### Aim of the task:
Among the lines below, tally those that hold "aerophila". Return the number and nothing more.

++++

A KEGG organism pathway
Organism: Caldilinea aerophila (Prokaryotes > Bacteria > Chloroflexota > Caldilinea)

Reaction sequence 1:
Step 1: Pyruvate => (S)-2-Acetolactate. (S)-2-Acetolactate + CO2 <=> 2 Pyruvate (R00226, EC 2.2.1.6). Catalysed by acetolactate synthase I/II/III large subunit: ilvB (CLDAP_34100); acetolactate synthase I/III small subunit: ilvN (CLDAP_34090).
Step 2: (S)-2-Acetolactate <=> 3-Hydroxy-3-methyl-2-oxobutanoic acid (R05071, EC 1.1.1.86). Catalysed by ketol-acid reductoisomerase: ilvC (CLDAP_34080).
Step 3: 3-Hydroxy-3-methyl-2-oxobutanoic acid <=> (R)-2,3-Dihydroxy-3-methylbutanoate. (R)-2,3-Dihydroxy-3-methylbutanoate + NADP+ <=> 3-Hydroxy-3-methyl-2-oxobutanoic acid + NADPH + H+ (R04440, EC 1.1.1.86). Catalysed by ketol-acid reductoisomerase: ilvC.
- Alternative to steps 2-3: (S)-2-Acetolactate => (R)-2,3-Dihydroxy-3-methylbutanoate. (R)-2,3-Dihydroxy-3-methylbutanoate + NADP+ <=> (S)-2-Acetolactate + NADPH + H+ (R04439, EC 1.1.1.86). Catalysed by ketol-acid reductoisomerase: ilvC.
Step 4: (R)-2,3-Dihydroxy-3-methylbutanoate => 3-Methyl-2-oxobutanoic acid. (R)-2,3-Dihydroxy-3-methylbutanoate <=> 3-Methyl-2-oxobutanoic acid + H2O (R04441, EC 4.2.1.9). Catalysed by dihydroxy-acid dehydratase: ilvD (CLDAP_25830).
Step 5: 3-Methyl-2-oxobutanoic acid => L-Valine. L-Valine + 2-Oxoglutarate <=> 3-Methyl-2-oxobutanoic acid + L-Glutamate (R01214, EC 2.6.1.42). Catalysed by branched-chain amino acid aminotransferase: ilvE (CLDAP_11560), dat (CLDAP_04600).
Step 6: New starting compound: 2-Oxobutanoate => (S)-2-Aceto-2-hydroxybutanoate. Pyruvate + 2-Oxobutanoate <=> (S)-2-Aceto-2-hydroxybutanoate + CO2 (R08648, EC 2.2.1.6). Catalysed by acetolactate synthase I/II/III large subunit: ilvB; acetolactate synthase I/III small subunit: ilvN.
Step 7: (S)-2-Aceto-2-hydroxybutanoate <=> (R)-3-Hydroxy-3-methyl-2-oxopentanoate (R05069, EC 1.1.1.86). Catalysed by ketol-acid reductoisomerase: ilvC.
Step 8: (R)-3-Hydroxy-3-methyl-2-oxopentanoate <=> (R)-2,3-Dihydroxy-3-methylpentanoate. (R)-2,3-Dihydroxy-3-methylpentanoate + NADP+ <=> (R)-3-Hydroxy-3-methyl-2-oxopentanoate + NADPH + H+ (R05068, EC 1.1.1.86). Catalysed by ketol-acid reductoisomerase: ilvC.
Step 9: (R)-2,3-Dihydroxy-3-methylpentanoate => (S)-3-Methyl-2-oxopentanoic acid. (R)-2,3-Dihydroxy-3-methylpentanoate <=> (S)-3-Methyl-2-oxopentanoic acid + H2O (R05070, EC 4.2.1.9). Catalysed by dihydroxy-acid dehydratase: ilvD.
Step 10: (S)-3-Methyl-2-oxopentanoic acid => L-Isoleucine. L-Isoleucine + 2-Oxoglutarate <=> (S)-3-Methyl-2-oxopentanoic acid + L-Glutamate (R02199, EC 2.6.1.42). Catalysed by branched-chain amino acid aminotransferase: ilvE, dat.

Reaction sequence 2:
Step 1: 3-Methyl-2-oxobutanoic acid + Acetyl-CoA => alpha-Isopropylmalate. alpha-Isopropylmalate + CoA <=> Acetyl-CoA + 3-Methyl-2-oxobutanoic acid + H2O (R01213, EC 2.3.3.13). Catalysed by 2-isopropylmalate synthase: CLDAP_31310, leuA (CLDAP_34050).
Step 2: alpha-Isopropylmalate <=> (2R,3S)-3-Isopropylmalate. alpha-Isopropylmalate <=> 2-Isopropylmaleate + H2O (R03968, EC 4.2.1.33). Catalysed by 3-isopropylmalate/(R)-2-methylmalate dehydratase large subunit: leuC (CLDAP_26590), leuC (CLDAP_04800); 3-isopropylmalate/(R)-2-methylmalate dehydratase small subunit: leuD (CLDAP_04810), leuD (CLDAP_26580). Then: (2R,3S)-3-Isopropylmalate <=> 2-Isopropylmaleate + H2O (R04001, EC 4.2.1.33). Catalysed by 3-isopropylmalate/(R)-2-methylmalate dehydratase large subunit: leuC; 3-isopropylmalate/(R)-2-methylmalate dehydratase small subunit: leuD.
Step 3: (2R,3S)-3-Isopropylmalate => 4-Methyl-2-oxopentanoate. (2R,3S)-3-Isopropylmalate + NAD+ <=> (2S)-2-Isopropyl-3-oxosuccinate + NADH + H+ (R04426, EC 1.1.1.85). Catalysed by 3-isopropylmalate dehydrogenase: leuB (CLDAP_31280). Then: 4-Methyl-2-oxopentanoate + CO2 <=> (2S)-2-Isopropyl-3-oxosuccinate (R01652). Non-enzymatic.

Reaction sequence 3:
Step 1: Pyruvate => (R)-2-Methylmalate. Reaction R07399. No gene of this genome is placed on this step.
Step 2: (R)-2-Methylmalate => 2-Methylmaleate. (R)-2-Methylmalate <=> 2-Methylmaleate + H2O (R03896, EC 4.2.1.35). Catalysed by 3-isopropylmalate/(R)-2-methylmalate dehydratase large subunit: leuC; 3-isopropylmalate/(R)-2-methylmalate dehydratase small subunit: leuD.
Step 3: 2-Methylmaleate => D-erythro-3-Methylmalate. 2-Methylmaleate + H2O <=> D-erythro-3-Methylmalate (R03898, EC 4.2.1.35). Catalysed by 3-isopropylmalate/(R)-2-methylmalate dehydratase large subunit: leuC; 3-isopropylmalate/(R)-2-methylmalate dehydratase small subunit: leuD.
Step 4: D-erythro-3-Methylmalate => 2-Oxobutanoate. 2-Oxobutanoate + CO2 + NADH + H+ <=> D-erythro-3-Methylmalate + NAD+ (R00994, EC 1.1.1.85). Catalysed by 3-isopropylmalate dehydrogenase: leuB.

Further reactions:
- L-Threonine => 2-Oxobutanoate. L-Threonine <=> 2-Oxobutanoate + Ammonia (R00996, EC 4.3.1.19). Catalysed by threonine dehydratase: CLDAP_05340, CLDAP_38230, CLDAP_00700.
- 3-Methyl-2-oxobutanoic acid <=> L-Valine. L-Valine + Pyruvate <=> 3-Methyl-2-oxobutanoic acid + L-Alanine (R01215, EC 2.6.1.66). Catalysed by valine--pyruvate aminotransferase: CLDAP_33890.
- L-Leucine <=> 4-Methyl-2-oxopentanoate. L-Leucine + 2-Oxoglutarate <=> 4-Methyl-2-oxopentanoate + L-Glutamate (R01090, EC 2.6.1.42). Catalysed by branched-chain amino acid aminotransferase: ilvE, dat.

This pathway is Valine, leucine and isoleucine biosynthesis - Caldilinea aerophila.
KEGG pathway cap00290
Class: Metabolism > Amino acid metabolism

Modules complete in this genome:
- Valine/isoleucine biosynthesis, pyruvate => valine / 2-oxobutanoate => isoleucine (M00019)
- Isoleucine biosynthesis, threonine => 2-oxobutanoate => isoleucine (M00570)
- Leucine biosynthesis, 2-oxoisovalerate => 2-oxoisocaproate (M00432)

++++

### Response to the exercise:
2